Уже второй день мы стоим на Сяошахэ. Проложили по своему берегу уже две линии железной дороги и работаем. По ближней ходит бронепоезд подлиннее: на него мы поставили трофейные японские пушки и сжигаем захваченные за время наступления снаряды. А по дальней же линии изредка запускаем бронепоезд с тяжелыми орудиями: это когда кто-то из вражеских офицеров теряет здравый смысл и пытается подтянуть свою артиллерию поближе. Еще снайперы работают, помогая пушкам выносить нервы противнику, а все остальные… стоят.

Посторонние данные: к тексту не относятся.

GO term: glycosaminoglycan binding
Species: Xenopus laevis
Database: Gene Ontology annotations
Description: Binding to a glycan (polysaccharide) containing a substantial proportion of aminomonosaccharide residues.
Identifier: GO:0005539
Parent terms: is a carbohydrate derivative binding
Child terms with annotated genes: heparin binding (22); chondroitin sulfate binding (2); peptidoglycan binding (1)
Aspect: molecular function
Evidence codes: ISS sequence or structural similarity

Genes annotated directly (1):
- ndnf.L (neuron-derived neurotrophic factor L homeolog): enables, ISS

Further genes annotated to more specific terms (22):
- aplp1.L (amyloid beta precursor like protein 1 L homeolog)
- aplp1.S (amyloid beta precursor like protein 1 S homeolog)
- aplp2.L (amyloid beta (A4) precursor-like protein 2 L homeolog)
- aplp2.S (amyloid beta (A4) precursor-like protein 2 S homeolog)
- app.L (amyloid beta precursor protein L homeolog)
- app.S (amyloid beta precursor protein S homeolog)
- chrd.S (chordin, gene 1 S homeolog)
- fgf1.L (fibroblast growth factor 1 L homeolog)
- lipi.L (lipase, member I L homeolog)
- lipi.S (lipase, member I S homeolog)
- lpl.S (lipoprotein lipase S homeolog)
- lrpap1.L (LDL receptor related protein associated protein 1 L homeolog)
- mdk.L (midkine L homeolog)
- mdk.S (midkine S homeolog)
- pglyrp1.S (peptidoglycan recognition protein 1 S homeolog)
- ptn.L (pleiotrophin L homeolog)
- ptn.S (pleiotrophin S homeolog)
- thbs3.L (thrombospondin 3 L homeolog)
- thbs3.S (thrombospondin 3 S homeolog)
- vegfa.L (vascular endothelial growth factor A L homeolog)
- vegfa.S (vascular endothelial growth factor A S homeolog)
- vegfb.L (vascular endothelial growth factor B L homeolog)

Одни из первых дат, что я когда-то запомнил в школе на уроках истории, были: 1380 год — героическое Куликово поле, которое так ничего и не изменило, и ровно через сто лет, в 1480-м — стояние на реке Угре. Тогда даже до большой битвы не дошло. Иван III с одной стороны, хан Ахмат с другой — постояли, постреляли друг в друга, пищали первые опробовали в деле и разошлись. Только Москва с тех пор дань Орде больше не платила. Вот и я хотел сейчас попробовать что-то подобное.

Не в том смысле, чтобы разойтись, а чтобы вымотать врага, пользуясь тем, что тот сам пока атаковать не готов, а на расстоянии преимущество в маневре, мощи залпа и точности стрельбы было на нашей стороне. Вот и работали: утром, днем, вечером и даже ночью. Если японцы рассчитывали хотя бы поспать или попытаться расстроить наши планы наскоками в темноте, то они сильно просчитались. Впрочем, я тоже учел не все. Надежда, что слухи о моем отъезде доберутся до другого берега Сяошахэ и спровоцируют Ояму на новую атаку, не оправдались. Тот сидел тихо и словно чего-то выжидал…

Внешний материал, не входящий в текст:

# 16274478

Organism: Homo sapiens
Source: miEAA, miRBase Pubmed precursor

microRNAs (31):
hsa-mir-329-1, hsa-mir-452, hsa-mir-450a-2, hsa-mir-382, hsa-mir-379, hsa-mir-377, hsa-mir-545, hsa-mir-487a, hsa-mir-329-2, hsa-mir-487b, hsa-mir-503, hsa-mir-193b, hsa-mir-363, hsa-mir-544a, hsa-mir-450a-1, hsa-mir-362, hsa-mir-374a, hsa-mir-542, hsa-mir-493, hsa-mir-370, hsa-mir-20b, hsa-mir-381, hsa-mir-432, hsa-mir-451a, hsa-mir-369,
hsa-mir-409, hsa-mir-376a-1, hsa-mir-539, hsa-mir-367, hsa-mir-494, hsa-mir-410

А до нас тем временем добрались новости с запада. На третий день отряд Буденного вышел к И-Чжоу, и там наши полторы тысячи ждало не меньше четырех тысяч китайцев. И даже они были не главной проблемой. Поручик Чернов успел перехватить несколько чужих разговоров, и пусть вражеский код оказался ему не по зубам, но слово «овер» перед завершением сеанса оставляло не так много вариантов.

— Залезть на территорию китайцев, даже припугнуть их — это одно, но сражаться с армейскими частями англичан — это уже совсем другое, — читал я сообщение от Борецкого.

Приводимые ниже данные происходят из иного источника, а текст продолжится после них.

# NCI-H2795

Organism: Homo sapiens
Source: Harmonizome dataset Sanger Dependency Map Cancer Cell Line Proteomics
Set type: cell line
Association: gene-cell line associations by differential expression of genes across cell lines
Measurement: protein expression by mass spectrometry

cell line derived from lung (Klijn et al., Nat. Biotechnol., 2015)

Higher abundance (99):
ADAM17, AFAP1, AHNAK2, ALDH3B1, ANTXR1, ANXA4, APP, ARL8A, ARL8B, ARRB1, ATP2C1, BAIAP2, C2CD2, CD55, CD81, CDC42EP4, CDH11, CLN5, CLTC, CNOT12, CNP, COBL, CPNE2, CROCC, CXADR,
CYBRD1, CYP24A1, EHD1, ERCC6, ERGIC1, FADS2, FAM120A, FRMD8, FTH1, FUT8, GNAI3, GNAS, GORASP2, GPC3, HSPA2, IQGAP2, ISOC2, ITM2B, KIT, LAMTOR1, LAMTOR2, LAMTOR3, LGALS3BP, LRP10, LRRC1,
MCRIP2, MMP15, MRC2, MSI2, MSLN, MYLK, MYO1C, MYO5A, NCK1, NCSTN, NHSL3, OAS3, OGDH, OR8B8, PALM, PDCL3, PDLIM5, PIR, PLCB3, PLCD3, PLIN2, PLSCR3, PTGIS, PTP4A2, PTPRA,
PTPRF, RAB27B, RAB31, RAB34, RDH10, RETSAT, RHOB, RMDN1, RNF149, RNH1, SLIT3, SLITRK4, STK11IP, STX4, STXBP3, TCIRG1, TFRC, TIMP1, TMEM192, TMEM59, TNXB, TRPM4, UPK3B, ZNF557

Lower abundance (97):
SFSWAP, HMGA2, TNFRSF6B, RPUSD3, SMARCC1, PAK1, SLK, KIFC1, TUT1, LYRM7, EML4, HOXC10, SNAPC4, ACAP2, GNAT2, MED29, ANO10, CEBPZOS, PDZD11, NDUFAF3, CBFA2T2, TRIM2, TNFRSF21, SLC27A1, MDC1,
LACTB2, TOMM6, MTMR12, SUPT4H1, PRIM2, PITHD1, BRD8, SPDL1, TPX2, ESRP1, CNN3, COMMD6, PRDX2, GNPNAT1, MRPS21, PPP6R3, NRM, NDUFAF4, HSP90AA4P, NAA25, NOMO1, UIMC1, CAMSAP3, TMEM126B, TMEM123,
ZNF384, PSME4, DOHH, CISD1, PLEKHF2, PREP, MGST2, ATAD3A, CDCA5, RAB24, MAD2L2, HAUS8, DNAJB6, NGLY1, C2CD2L, ESD, BOLA1, TRIM24, SSBP1, CDC34, CDCA7L, QTRT1, EI24, REPS1, ZC3HC1,
GLA, RELL1, CDK13, SNAP25, HELLS, NEFL, OSBPL8, FAHD2A, RBM28, ARID1A, SPINT1, LBR, TMUB1, CDC40, ATP13A3, GSK3A, TADA1, ATP6AP2, TRPS1, RWDD4, GNAO1, CLPP

Link: https://cellmodelpassports.sanger.ac.uk/passports/SIDM00154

Молодой штабист хорошо проявил себя у Мелехова, при разработке операций в моем штабе, и вот получил возможность показать себя уже лично. Вот только появление возможных врагов-европейцев, кажется, ввело его в ступор. Вон даже сколько места и времени не пожалел, чтобы передать такую кучу лишних слов.

С другой стороны, я прекрасно его понимал. Одно дело, когда враг пассивен, как было бы в случае с китайцами, и мы могли бы легко продавить любую свою линию. В случае же с англичанами — у тех точно был какой-то план.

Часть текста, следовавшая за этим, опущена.